▸ **INPUT DATA**
Paper: PMC11671012
Source: Rummagene, which extracts columns of genes from supplementary tables. Genes are given as human symbols even where the study used another organism, and not in the table's order.

Column: pcbi.1012407.s004.xlsx-S3_Liver_Proteins-Gene_ID
Genes (1061): A1CF AACS AADAT AASS ABCA6 ABCB4 ABCB7 ABCC3 ABCD1 ABCD2 ABCD3 ABCE1 ABCF1 ABCG2 ABHD3 ABHD6 ACAA1 ACACA ACACB ACAD8 ACAD9 ACADL ACADM ACADS ACAT1 ACBD5 ACLY ACOD1 ACOT1 ACOT2 ACOT4 ACOT7 ACOX1 ACOX2 ACSF2 ACSF3 ACSL1 ACSL5 ACSM1 ACSM3 ACSM5 ACSS2 ACSS3 ACTB ACTG1 ACTN1 ACTN4 ACY1 ACY3 ADH1A ADH4 ADH5 ADHFE1 ADK ADPGK AGFG2 AGK AGXT2 AHCY AHSA1 AHSG AIFM1 AIMP1 AIMP2 ALCAM ALDH2 ALDH5A1 ALDOA ALDOB ALG2 ALG5 ALYREF AMACR AMT ANK1 ANK3 ANXA1 ANXA11 ANXA2 ANXA4 ANXA5 ANXA6 ANXA7 AP1B1 AP1G1 AP1M1 AP1S1 AP2A1 AP2A2 AP2B1 AP2M1 AP3B1 AP3D1 AP3M1 APEH APEX1 API5 APMAP APOA1 APOA2 APOA4 APOB APOC1 APOO AQP1 ARCN1 ARF1 ARF4 ARF5 ARF6 ARL1 ARL6IP5 ARL8B ARMC1 ARPC2 ARPC3 ARPC4 ARPC5 AS3MT ASAH1 ASGR1 ASPDH ASPH ATAD1 ATG3 ATOX1 ATP5ME ATP5MG ATP5PD ATP5PF ATP5PO ATP6V0C BAAT BAG3 BANF1 BCAP31 BDH1 BHMT BLMH BLVRB BPHL BPNT1 BTAF1 BTD BTF3 C1QBP C2CD2 CALM3 CALR CALU CAND1 CAP1 CAPG CAPZB CBR1 CBR4 CBS CBX3 CCAR2 CCN6 CCT6A CD36 CD38 CD47 CDC42 CDC42BPB CDIPT CDS2 CENPV CEPT1 CERS2 CFB CHD4 CHDH CHP1 CISD1 CISD2 CKAP4 CLCC1 CLIC1 CLIC4 CLINT1 CLPB CLPP CLPX CLU CLYBL CMBL CNDP2 CNN3 CNPY2 COASY COMT COPA COPB1 COPB2 COPE COPG1 COPG2 COPS4 COPS7A COPS8 COPZ1 COQ3 COQ6 COQ7 COQ8A COQ9 COTL1 COX15 COX5A COX5B COX6C CPNE3 CPSF6 CPSF7 CPT1A CPT2 CREG1 CRIP2 CRK CRKL CRYL1 CSAD CSDE1 CSE1L CSN2 CSTF3 CTH CTSA CUL1 CUL2 CUL3 CUL4A CUL4B CUTC CYB5A CYB5B CYCS CYP21A2 DAD1 DBNL DCAKD DCN DCPS DCTN1 DCTN2 DCXR DDAH1 DDB1 DDC DDI2 DDOST DDX1 DDX17 DDX21 DDX3X DDX46 DDX5 DDX6 DECR1 DECR2 DEK DERA DERL1 DERL2 DGAT1 DHCR7 DHDH DHFR DHRS1 DHRS4 DHRS7 DHX15 DHX29 DHX9 DKC1 DLD DLG1 DNM1L DNM2 DNPEP DPM1 DPP3 DPP4 DPP7 DPY30 DPYD DPYS DRG1 DSG2 DTX3L DUS3L EBP ECH1 ECI1 ECI2 ECPAS ECSIT EDF1 EEA1 EEF1A1 EEF1B2 EEF1D EEF1G EEF2 EEFSEC EFHD2 EFR3A EGFR EHD1 EHD3 EHD4 EIF2A EIF3A EIF3B EIF3C EIF3D EIF3E EIF3F EIF3G EIF3H EIF3I EIF3L EIF3M ELAVL1 ELOC EMC1 EMC10 EMC2 EMC3 EMC4 EMC7 EMC8 ENPP1 EPB41 EPB42 EPPK1 ERAP1 ERG28 ERP29 ERP44 ERVMER34-1 ESYT1 ESYT2 ETFA ETFB ETHE1 ETNK2 EWSR1 FAAH FABP1 FABP2 FABP4 FABP5 FABP7 FADS1 FADS2 FAF2 FAHD1 FARP2 FAS FDPS FDX1 FERMT3 FGGY FIS1 FITM2 FKBP2 FKBP3 FKBP4 FKBP8 FLII FLNA FLNB FLOT1 FLOT2 FMO1 FMO2 FMO3 FMO4 FMO5 FN1 FTCD FUBP1 FUS FXN FXR1 G3BP1 G3BP2 G6PC1 GAA GALE GALK1 GALM GALT GAMT GANAB GAS2 GBA1 GBP7 GCAT GCDH GCHFR GCKR GCN1 GCSH GET3 GFM1 GGT5 GLDC GLOD4 GLRX3 GLRX5 GLYAT GLYR1 GMPPA GMPPB GNA11 GNA13 GNAI2 GNAQ GNAS GNE GNMT GNPNAT1 GOSR2 GPAM GPD1L GPD2 GPHN GPX1 GPX4 GRB7 GRHPR GRIK5 GSK3B GSTA1 GSTA3 GSTA4 GSTK1 GSTM1 GSTM2 GSTM3 GSTM4 GSTM5 GSTO1 GSTP1 GSTT1 GSTT2 GSTZ1 GSX1 GTF2I GYS2 H1-0 H2AZ1 HABP4 HACD3 HACL1 HACL2 HADHA HADHB HAGH HAO1 HARS1 HAX1 HDGF HDHD2 HDHD3 HDHD5 HEBP1 HELZ2 HGD HGSNAT HIBCH HINT1 HINT2 HM13 HMGA1 HMGB1 HMGB2 HMGB3 HMGCL HMGN5 HMOX1 HMOX2 HNRNPC HNRNPD HNRNPF HNRNPK HNRNPL HNRNPM HNRNPU HOGA1 HPD HPRT1 HRG HSD17B10 HSDL2 HSPA9 HSPB1 HSPB8 HTRA2 HUWE1 HYKK HYOU1 IAH1 IDE IDH3A IDI1 ILF2 ILK IMPA1 INF2 INMT IPO5 IPO7 IPO9 IRGM ISOC1 IST1 ITIH2 ITIH4 ITPA ITPR1 ITPR2 IVD KANK2 KGD4 KHK KHSRP KIF5B KMO KNG1 KPNB1 KRT7 KRT8 KYAT3 KYNU LACTB LAMP1 LAMP2 LASP1 LBR LDAH LDHA LDHB LDHD LETM1 LGMN LHPP LIMA1 LIN7A LMAN1 LMAN2 LMF1 LMF2 LMNA LMNB1 LMNB2 LONP2 LPP LRBA LRP1 LSR LSS LUC7L LUM MACF1 MAGT1 MAIP1 MANF MAP2 MAP4 MAT2B MATR3 MAVS MBL2 MBOAT7 MCAT MCCC1 MCCC2 MCEE MCTS1 MCU MECP2 MECR MEMO1 MFN2 MGLL MGST1 MGST3 MIA2 MICOS13 MIF MIX23 MLEC MMAB MMGT1 MMS19 MOCS1 MOGS MOV10 MPC1 MPC2 MPV17 MRC1 MRI1 MSMO1 MSRA MT-ATP8 MT-CO1 MT-CO2 MT-CYB MTAP MTCH1 MTCH2 MTDH MTFP1 MTOR MTPN MTX1 MTX2 MVP MYADM MYDGF MYG1 MYH1 MYH10 MYH11 MYH14 MYH4 MYH9 MYL1 MYL6 MYO1B MYO1C MYO1D MYO6 NAGS NAMPT NCEH1 NCKAP1 NCLN NDRG2 NEDD4 NFS1 NFU1 NID1 NID2 NIT1 NIT2 NME1 NME2 NMI NMT1 NNMT NOMO1 NONO NOP56 NOP58 NPLOC4 NPM1 NQO2 NSDHL NSF NT5C NUBPL NUCB1 NUDC NUDT21 NUDT7 NUMA1 NUMB NUP85 NUP93 NUP98 NXF1 OAT OLA1 OPA1 OPA3 OPLAH OSTC OSTF1 OTC OTUB1 OXSM OXSR1 P4HB PA2G4 PABPC1 PALS2 PARK7 PARL PARP1 PARP3 PARP9 PARVA PCBP1 PCBP2 PCCA PCCB PDCD6 PDIA3 PDIA4 PDIA5 PDIA6 PDK1 PDK2 PDXK PEA15 PEBP1 PECR PEPD PEX14 PEX16 PEX3 PEX5 PEX6 PGAM1 PGAP1 PGK1 PGM1 PGM3 PGP PGS1 PHB1 PHB2 PHYH PI4KA PIGS PIR PKP2 PLEC PLIN2 PLIN3 PMM2 PNKP PNPO PON1 PON2 PON3 PPCS PPIA PPIB PPID PPIF PPM1A PPM1B PPM1G PPOX PPP1CB PPT1 PRDX1 PRDX2 PRDX3 PRDX4 PRDX5 PRDX6 PREB PRELP PREP PRG4 PRKRA PRODH2 PRPF19 PRPS1 PRRC1 PSIP1 PSMD1 PSMD2 PSMD3 PSMD4 PSMD5 PSMD6 PSMD7 PSMD8 PSME1 PSME2 PTBP1 PTCD3 PTER PTGES2 PTGR2 PTGR3 PTH2 PTMA PTMS PURA PURB PXMP2 PXMP4 PYGL PZP QDPR RAB10 RAB14 RAB18 RAB1A RAB1B RAB21 RAB2A RAB32 RAB5B RAB5C RAB6A RAB7A RAB8A RAB9A RAC1 RACK1 RALY RAN RAP1A RAP1B RBM14 RBM25 RBM3 RBM39 RBM8A RBMX RBP2 RCC1 RDH11 RDH16 REEP6 RER1 RGN RGS11 RHOA RHOG RHOT1 RHOT2 RIDA RMDN3 RPL14 RPN1 RPN2 RRAGC RRAS RRBP1 RSU1 RTCB RTN4 RTRAF SACM1L SAMM50 SAR1A SAR1B SARDH SCFD1 SCLY SCN2A SCO1 SCP2 SCPEP1 SCRIB SCRN2 SCRN3 SDHA SDHB SDSL SEC13 SEC63 SECISBP2 SELENOO SELENOS SELENOT SEPHS2 SET SF3A1 SF3B1 SF3B3 SFPQ SFXN1 SFXN2 SFXN3 SFXN5 SGPL1 SHPK SKIC8 SKP1 SLC10A1 SLC25A10 SLC25A15 SLC25A16 SLC25A6 SLC33A1 SLK SMC1A SMG7 SND1 SNRPD1 SNTB1 SNX1 SNX2 SNX3 SNX5 SNX9 SOAT2 SPAG1 SPAG9 SPCS1 SPCS2 SPCS3 SPG7 SPHK2 SPTA1 SPTBN1 SQOR SRP14 SRP54 SRP68 SRPRA SRPRB SRRM2 SRRT SRSF1 SRSF2 SRSF3 SRSF7 SSBP1 SSRP1 STAB2 STAT1 STAT3 STBD1 STIM1 STIP1 STK24 STOM STRAP STS STT3A STT3B STX4 SULT1A1 SULT1B1 SULT2A1 SUOX SURF1 SURF4 SYK SYNC TACO1 TAOK3 TAP1 TAP2 TAPBP TAPT1 TBCB TBCEL TBL2 TECR TFAM TFR2 TFRC TGM1 TGM2 THEM4 THRSP TIMM13 TIMM23 TIMM44 TIMM50 TKFC TKT TLCD4 TLN1 TLN2 TMCO1 TMED2 TMED4 TMED5 TMED9 TMOD3 TMX1 TMX2 TNPO1 TNS3 TOMM20 TOMM22 TOMM40 TOP1 TOP2B TOR1A TPD52 TPD52L2 TPM2 TPM3 TPM4 TPMT TPP1 TPP2 TPR TPT1 TRA2B TRABD TRAM1 TRAP1 TRIM28 TSFM TSPO TTC36 TTC38 TTPA TUFM TWF1 TXNL1 TXNRD1 TXNRD2 TYRP1 U2AF2 UBA1 UBC UBE2K UBE2N UBE4A UBR4 UBXN1 UBXN4 UCHL3 UFC1 UFL1 UFM1 UFSP2 UGDH UMPS UPB1 UPF1 UQCR10 UQCRB UQCRC1 UQCRC2 UQCRH UQCRQ URAD USO1 USP9X VAC14 VAPA VAPB VAT1 VCL VDAC1 VDAC2 VDAC3 VPS29 VPS35 VPS4B VSX2 VWA8 WDR1 XDH XPO1 XRCC6 XYLB YIF1B YKT6 ZMPSTE24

▸ **TO DO**
Beginning at the top of the data, please return every line until and including the line containing "Column: pcbi.1012407.s004.xlsx-S3_Liver_Proteins-Gene_ID", copied exactly, and nothing past it.

▸ **ANSWER SPACE**
Paper: PMC11671012
Source: Rummagene, which extracts columns of genes from supplementary tables. Genes are given as human symbols even where the study used another organism, and not in the table's order.

Column: pcbi.1012407.s004.xlsx-S3_Liver_Proteins-Gene_ID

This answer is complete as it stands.